#### [YOUR TASK]
Below are some records. Return exactly the lines from the one containing "Class: Metabolism >" through the one containing "3. 4,5-Dihydroxyphthalate =>", both included, and only those.

[Start of Attachment]

# Polycyclic aromatic hydrocarbon degradation - Comamonas thiooxydans
KEGG pathway ctt00624
Organism: Comamonas thiooxydans (Prokaryotes > Bacteria > Betaproteobacteria > Comamonas)
Class: Metabolism > Xenobiotics biodegradation and metabolism

Phthalate degradation, phthalate => protocatechuate (module M00623, complete in this genome):
1. Phthalate => cis-4,5-Dihydroxycyclohexa-1(6),2-diene-1,2-dicarboxylate. Phthalate + Oxygen + NADH + H+ <=> cis-4,5-Dihydroxycyclohexa-1(6),2-diene-1,2-dicarboxylate + NAD+ (R03630, EC 1.14.12.7). Catalysed by phthalate 4,5-dioxygenase: CtCNB1_1488; phthalate 4,5-dioxygenase reductase component: CtCNB1_1483.
2. cis-4,5-Dihydroxycyclohexa-1(6),2-diene-1,2-dicarboxylate => 4,5-Dihydroxyphthalate. cis-4,5-Dihydroxycyclohexa-1(6),2-diene-1,2-dicarboxylate + NAD+ <=> 4,5-Dihydroxyphthalate + NADH + H+ (R05275, EC 1.3.1.64). Catalysed by phthalate 4,5-cis-dihydrodiol dehydrogenase: CtCNB1_1487.
3. 4,5-Dihydroxyphthalate => 3,4-Dihydroxybenzoate. 4,5-Dihydroxyphthalate <=> 3,4-Dihydroxybenzoate + CO2 (R01635, EC 4.1.1.55). Catalysed by 4,5-dihydroxyphthalate decarboxylase: CtCNB1_1485.

Terephthalate degradation, terephthalate => 3,4-dihydroxybenzoate (module M00624, complete in this genome):
1. Terephthalate => (3S,4R)-3,4-Dihydroxycyclohexa-1,5-diene-1,4-dicarboxylate. Terephthalate + Oxygen + NADH + H+ <=> (3S,4R)-3,4-Dihydroxycyclohexa-1,5-diene-1,4-dicarboxylate + NAD+ (R05148, EC 1.14.12.15). Catalysed by terephthalate 1,2-dioxygenase oxygenase component alpha subunit: CtCNB1_1493; terephthalate 1,2-dioxygenase oxygenase component beta subunit: CtCNB1_1494; terephthalate 1,2-dioxygenase reductase component: CtCNB1_1496.
2. (3S,4R)-3,4-Dihydroxycyclohexa-1,5-diene-1,4-dicarboxylate => 3,4-Dihydroxybenzoate. (3S,4R)-3,4-Dihydroxycyclohexa-1,5-diene-1,4-dicarboxylate + NAD+ <=> 3,4-Dihydroxybenzoate + CO2 + NADH + H+ (R01633, EC 1.3.1.53). Catalysed by 1,2-dihydroxy-3,5-cyclohexadiene-1,4-dicarboxylate dehydrogenase: CtCNB1_1495.

Further reactions:
* 3,4-Dihydroxybenzoate => 4-Carboxy-2-hydroxymuconate semialdehyde. 3,4-Dihydroxybenzoate + Oxygen <=> 4-Carboxy-2-hydroxymuconate semialdehyde (R01632, EC 1.13.11.8). Catalysed by protocatechuate 4,5-dioxygenase, alpha chain: CtCNB1_2415, CtCNB1_2742; protocatechuate 4,5-dioxygenase, beta chain: CtCNB1_2414, CtCNB1_2741.
* 4-Hydroxyphthalate => 3-Hydroxybenzoate. 4-Hydroxyphthalate <=> 3-Hydroxybenzoate + CO2 (R05375, EC 4.1.1.55). Catalysed by 4,5-dihydroxyphthalate decarboxylase: CtCNB1_1485.
* 3-Hydroxybenzoate => 3,4-Dihydroxybenzoate. 3-Hydroxybenzoate + Oxygen + NADPH + H+ <=> 3,4-Dihydroxybenzoate + NADP+ + H2O (R01628, EC 1.14.13.23). Catalysed by 3-hydroxybenzoate 4-monooxygenase: CtCNB1_3410.

Modules complete in this genome:
* Terephthalate degradation, terephthalate => 3,4-dihydroxybenzoate (M00624)
* Phthalate degradation, phthalate => protocatechuate (M00623)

[End of Attachment]

#### [TASK RESPONSE]
Class: Metabolism > Xenobiotics biodegradation and metabolism

Phthalate degradation, phthalate => protocatechuate (module M00623, complete in this genome):
1. Phthalate => cis-4,5-Dihydroxycyclohexa-1(6),2-diene-1,2-dicarboxylate. Phthalate + Oxygen + NADH + H+ <=> cis-4,5-Dihydroxycyclohexa-1(6),2-diene-1,2-dicarboxylate + NAD+ (R03630, EC 1.14.12.7). Catalysed by phthalate 4,5-dioxygenase: CtCNB1_1488; phthalate 4,5-dioxygenase reductase component: CtCNB1_1483.
2. cis-4,5-Dihydroxycyclohexa-1(6),2-diene-1,2-dicarboxylate => 4,5-Dihydroxyphthalate. cis-4,5-Dihydroxycyclohexa-1(6),2-diene-1,2-dicarboxylate + NAD+ <=> 4,5-Dihydroxyphthalate + NADH + H+ (R05275, EC 1.3.1.64). Catalysed by phthalate 4,5-cis-dihydrodiol dehydrogenase: CtCNB1_1487.
3. 4,5-Dihydroxyphthalate => 3,4-Dihydroxybenzoate. 4,5-Dihydroxyphthalate <=> 3,4-Dihydroxybenzoate + CO2 (R01635, EC 4.1.1.55). Catalysed by 4,5-dihydroxyphthalate decarboxylase: CtCNB1_1485.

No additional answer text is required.